Bob Michaels

October 12, 2011

3 Min Read
Fraunhofer Scientists Invent Microlenses Suitable for 3-D Minimally Invasive Endoscopy

Researchers at the Fraunhofer Institute for Microelectronic Circuits and Systems (IMS; Duisburg, Germany) have developed an image sensor that transmits perfect 3-D images from inside the body thanks to the use of microlenses. The new technology will improve doctors' ability to perform surgery using endoscopic techniques.

Fraunhofer microsenses capture two beams of light, enabling them to produce 3-D endoscopic images in minimally invasive surgeries. (Photo courtesy of Fraunhofer IMS)

Together with scientists in the  EU project dubbed 'Minisurg,' the Fraunhofer researchers have succeeded in incorporating CMOS image sensors into endoscopic devices. Whereas the charge-coupled-device sensors available in the past could provide only low-resolution images, the CMOS sensor are similar to those used in single-lens-reflex cameras.

"To make this possible, we developed special microlenses," explains IMS project manager Sascha Weyers. The secret lies in the optical design of the CMOS sensors, in which a cylindrical microlens is placed in front of every two vertical lines of sensors in the pixel configuration. A superimposed lens captures the light falling on the microlenses, which focus it on the pixels. In this arrangement, the lens has two apertures which capture two beams of light. For example, light arriving from the left passes through the left aperture and is focused on the right-hand vertical line of sensors, and vice versa. The two light rays cross underneath the lens arrangement.
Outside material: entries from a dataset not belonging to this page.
Reaction sequence 13
Step 1: IMP => N6-(1,2-Dicarboxyethyl)-AMP. GTP + IMP + L-Aspartate <=> GDP + Orthophosphate + N6-(1,2-Dicarboxyethyl)-AMP (R01135, EC 6.3.4.4). Catalysed by adenylosuccinate synthase: purA (M0696_20620).
Step 2: N6-(1,2-Dicarboxyethyl)-AMP => AMP. N6-(1,2-Dicarboxyethyl)-AMP <=> Fumarate + AMP (R01083, EC 4.3.2.2). Catalysed by adenylosuccinate lyase: purB (M0696_03610).
Step 3: AMP => ADP. ATP + AMP <=> 2 ADP (R00127, EC 2.7.4.3). Catalysed by adenylate kinase: M0696_00830.
Step 4: ADP => ATP. ATP + NDP <=> ADP + Nucleoside triphosphate (R00331, EC 2.7.4.6). Catalysed by nucleoside-diphosphate kinase: ndk.

Reaction sequence 14
Step 1: Octanoyl-[acp] => [Glycine cleavage system H]-N6-octanoyl-L-lysine. Octanoyl-[acp] + Glycine cleavage system H <=> [Glycine cleavage system H]-N6-octanoyl-L-lysine + Acyl-carrier protein (R12428, EC 2.3.1.181). Catalysed by lipoyl(octanoyl) transferase: lipM (M0696_12165).
Step 2: [Glycine cleavage system H]-N6-octanoyl-L-lysine => Dihydrolipoylprotein. [Glycine cleavage system H]-N6-octanoyl-L-lysine + [Fe-S] cluster scaffold protein carrying a [4Fe-4S]2+ cluster + 2 S-Adenosyl-L-methionine + 2 Reduced [2Fe-2S] ferredoxin + 8 H+ <=> Dihydrolipoylprotein + [Fe-S] cluster scaffold protein + 2 Hydrogen sulfide + 4 Fe2+ + 2 L-Methionine + 2 5'-Deoxyadenosine + 2 Oxidized [2Fe-2S] ferredoxin (R12424, EC 2.8.1.8). Catalysed by lipoyl synthase: lipA (M0696_16265).
Step 3: Dihydrolipoylprotein => Enzyme N6-(dihydrolipoyl)lysine. Dihydrolipoylprotein + Lipoyl-carrier protein E2 <=> Glycine cleavage system H + Enzyme N6-(dihydrolipoyl)lysine (R12432, EC 2.3.1.204). Catalysed by lipoyl-[GcvH]:protein N-lipoyltransferase: ywfL (M0696_19130).

Reaction sequence 15
Step 1: L-Glutamate => L-Glutamyl-tRNA(Glu). tRNA(Glu) + L-Glutamate + ATP <=> L-Glutamyl-tRNA(Glu) + Diphosphate + AMP (R05578, EC 6.1.1.24). Catalysed by nondiscriminating glutamyl-tRNA synthetase: gltX (M0696_00605).
Step 2: L-Glutamyl-tRNA(Glu) => (S)-4-Amino-5-oxopentanoate. Reaction R04109 (hemA), as in step 1 of reaction sequence 3.
Step 3: (S)-4-Amino-5-oxopentanoate => 5-Aminolevulinate. Reaction R02272 (M0696_04865, hemL), as in step 2 of reaction sequence 3.
Step 4: 5-Aminolevulinate => Porphobilinogen. Reaction R00036 (hemB), as in step 3 of reaction sequence 3.
Step 5: Porphobilinogen => Hydroxymethylbilane. Reaction R00084 (hemC), as in step 4 of reaction sequence 3.
Step 6: Hydroxymethylbilane => Uroporphyrinogen III. Reaction R03165 (M0696_06690, hemD, cobA), as in step 5 of reaction sequence 3.
Step 7: Uroporphyrinogen III => Coproporphyrinogen III. Reaction R03197 (hemE), as in step 6 of reaction sequence 3.
Step 8: Coproporphyrinogen III => Protoporphyrinogen IX. Coproporphyrinogen III + 2 S-Adenosyl-L-methionine <=> Protoporphyrinogen IX + 2 CO2 + 2 L-Methionine + 2 5'-Deoxyadenosine (R06895, EC 1.3.98.3). Catalysed by oxygen-independent coproporphyrinogen III oxidase: M0696_05530, hemW (M0696_12660).
Step 9: Protoporphyrinogen IX => Protoporphyrin. Protoporphyrinogen IX + 3 Oxygen <=> Protoporphyrin + 3 Hydrogen peroxide (R03222, EC 1.3.3.4). Catalysed by protoporphyrinogen/coproporphyrinogen III oxidase: hemY.
Step 10: Protoporphyrin => Heme. Protoporphyrin + Fe2+ <=> Heme + 2 H+ (R00310, EC 4.98.1.1). Catalysed by protoporphyrin/coproporphyrin ferrochelatase: hemH.

Reaction sequence 16
Step 1: Malonyl-[acyl-carrier protein] => Malonyl-[acp] methyl ester. Reaction R09543. No gene of this genome is placed on this step.
Step 2: Malonyl-[acp] methyl ester => 3-Ketoglutaryl-[acp] methyl ester. Malonyl-[acp] methyl ester + Malonyl-[acyl-carrier protein] <=> 3-Ketoglutaryl-[acp] methyl ester + CO2 + Acyl-carrier protein (R10115, EC 2.3.1.179). Catalysed by 3-oxoacyl-[acyl-carrier-protein] synthase II: M0696_03860, M0696_03865, fabF (M0696_06250).
Step 3: 3-Ketoglutaryl-[acp] methyl ester => 3-Hydroxyglutaryl-[acp] methyl ester. 3-Ketoglutaryl-[acp] methyl ester + NADPH + H+ <=> 3-Hydroxyglutaryl-[acp] methyl ester + NADP+ (R10116, EC 1.1.1.100). Catalysed by 3-oxoacyl-[acyl-carrier protein] reductase: M0696_03175, M0696_03870, fabG (M0696_08635), M0696_09115, M0696_14680, M0696_16580, M0696_16945.
Step 4: 3-Hydroxyglutaryl-[acp] methyl ester => Enoylglutaryl-[acp] methyl ester. 3-Hydroxyglutaryl-[acp] methyl ester <=> Enoylglutaryl-[acp] methyl ester + H2O (R10117, EC 4.2.1.59). Catalysed by 3-hydroxyacyl-[acyl-carrier-protein] dehydratase: fabZ (M0696_03855), fabZ (M0696_18465).
Step 5: Enoylglutaryl-[acp] methyl ester => Glutaryl-[acp] methyl ester. Enoylglutaryl-[acp] methyl ester + NADPH + H+ <=> Glutaryl-[acp] methyl ester + NADP+ (R10118, EC 1.3.1.10). Catalysed by enoyl-[acyl-carrier protein] reductase I: fabI (M0696_06455).
Step 6: Glutaryl-[acp] methyl ester => 3-Ketopimeloyl-[acp] methyl ester. Glutaryl-[acp] methyl ester + Malonyl-[acyl-carrier protein] <=> 3-Ketopimeloyl-[acp] methyl ester + CO2 + Acyl-carrier protein (R10119, EC 2.3.1.179). Catalysed by 3-oxoacyl-[acyl-carrier-protein] synthase II: M0696_03860, M0696_03865, fabF.
Step 7: 3-Ketopimeloyl-[acp] methyl ester => 3-Hydroxypimeloyl-[acp] methyl ester. 3-Ketopimeloyl-[acp] methyl ester + NADPH + H+ <=> 3-Hydroxypimeloyl-[acp] methyl ester + NADP+ (R10120, EC 1.1.1.100). Catalysed by 3-oxoacyl-[acyl-carrier protein] reductase: M0696_03175, M0696_03870, fabG, M0696_09115, M0696_14680, M0696_16580, M0696_16945.
Step 8: 3-Hydroxypimeloyl-[acp] methyl ester => Enoylpimeloyl-[acp] methyl ester. 3-Hydroxypimeloyl-[acp] methyl ester <=> Enoylpimeloyl-[acp] methyl ester + H2O (R10121, EC 4.2.1.59). Catalysed by 3-hydroxyacyl-[acyl-carrier-protein] dehydratase: fabZ.
Step 9: Enoylpimeloyl-[acp] methyl ester => Pimeloyl-[acyl-carrier protein] methyl ester. Enoylpimeloyl-[acp] methyl ester + NADPH + H+ <=> Pimeloyl-[acyl-carrier protein] methyl ester + NADP+ (R10122, EC 1.3.1.10). Catalysed by enoyl-[acyl-carrier protein] reductase I: fabI.
Step 10: Pimeloyl-[acyl-carrier protein] methyl ester => Pimeloyl-[acyl-carrier protein]. Reaction R09725. No gene of this genome is placed on this step.

Reaction sequence 17
Step 1: L-Glutamine => Carbamoyl phosphate. 2 ATP + L-Glutamine + HCO3- + H2O <=> 2 ADP + Orthophosphate + L-Glutamate + Carbamoyl phosphate (R00575, EC 6.3.5.5). Catalysed by carbamoyl-phosphate synthase large subunit: M0696_06200, carB (M0696_08440); carbamoyl-phosphate synthase small subunit: M0696_06195, M0696_08435.
Step 2: Carbamoyl phosphate => N-Carbamoyl-L-aspartate. Carbamoyl phosphate + L-Aspartate <=> Orthophosphate + N-Carbamoyl-L-aspartate (R01397, EC 2.1.3.2). Catalysed by aspartate carbamoyltransferase catalytic subunit: M0696_08425.
Step 3: N-Carbamoyl-L-aspartate => (S)-Dihydroorotate. (S)-Dihydroorotate + H2O <=> N-Carbamoyl-L-aspartate (R01993, EC 3.5.2.3). Catalysed by dihydroorotase: M0696_08430.
Step 4: (S)-Dihydroorotate => Orotate. (S)-Dihydroorotate + NAD+ <=> Orotate + H+ + NADH (R01869, EC 1.3.1.14). Catalysed by dihydroorotate dehydrogenase electron transfer subunit: pyrK (M0696_08445); dihydroorotate dehydrogenase (NAD+) catalytic subunit: M0696_08450.
Step 5: Orotate + 5-Phospho-alpha-D-ribose 1-diphosphate => Orotidine 5'-phosphate. Orotidine 5'-phosphate + Diphosphate <=> Orotate + 5-Phospho-alpha-D-ribose 1-diphosphate (R01870, EC 2.4.2.10). Catalysed by orotate phosphoribosyltransferase: pyrE (M0696_08460).
Step 6: Orotidine 5'-phosphate => UMP. Orotidine 5'-phosphate <=> UMP + CO2 (R00965, EC 4.1.1.23). Catalysed by orotidine-5'-phosphate decarboxylase: pyrF (M0696_08455).

Reaction sequence 18
Step 1: Tetrahydrofolate => 5,10-Methylenetetrahydrofolate. 5,10-Methylenetetrahydrofolate + Glycine + H2O <=> Tetrahydrofolate + L-Serine (R00945, EC 2.1.2.1). Catalysed by glycine hydroxymethyltransferase: glyA (M0696_18760).
Step 2: 5,10-Methylenetetrahydrofolate <=> 5,10-Methenyltetrahydrofolate. 5,10-Methylenetetrahydrofolate + NADP+ <=> 5,10-Methenyltetrahydrofolate + NADPH (R01220, EC 1.5.1.5). Catalysed by methylenetetrahydrofolate dehydrogenase (NADP+) / methenyltetrahydrofolate cyclohydrolase: folD (M0696_12055).
Step 3: 5,10-Methenyltetrahydrofolate <=> 10-Formyltetrahydrofolate. 5,10-Methenyltetrahydrofolate + H2O <=> 10-Formyltetrahydrofolate + H+ (R01655, EC 3.5.4.9). Catalysed by methylenetetrahydrofolate dehydrogenase (NADP+) / methenyltetrahydrofolate cyclohydrolase: folD.
Step 4: 10-Formyltetrahydrofolate => Tetrahydrofolate. Reaction R00943. No gene of this genome is placed on this step.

As a result of this configuration, the CMOS sensor receives two sets of image data that are processed separately in the same way that the brain processes images coming from the left and right eye. A software program splits the incoming data and processes each set separately. Depending on the capabilities of the display system, the surgeon can see the 3-D images directly on the screen or through polarized glasses.

A special kind of microlens is required for the light rays to be focused precisely on the sensor. To manufacture it, the Fraunhofer engineers first had to calculate the lens's optimum shape using simulations. And to eliminate external factors, they had to ensure that it can clearly separate the right and left visual channels. Thus, the scientists had to ensure that no more than 5% of the energy from one light ray is captured by the line of sensors serving the other channel.

The researchers' next task was to adapt the conventional microlens manufacturing process to the requirements of their special lens shape. They also had create a suitable miniature camera. The resulting chip is so small that it fits into a tube measuring no more than 7.5 mm in diameter. Together with the bundle of optical fibers that serves as the light source, the endoscope measures 10 mm in diameter, making it suitable for minimally invasive surgery.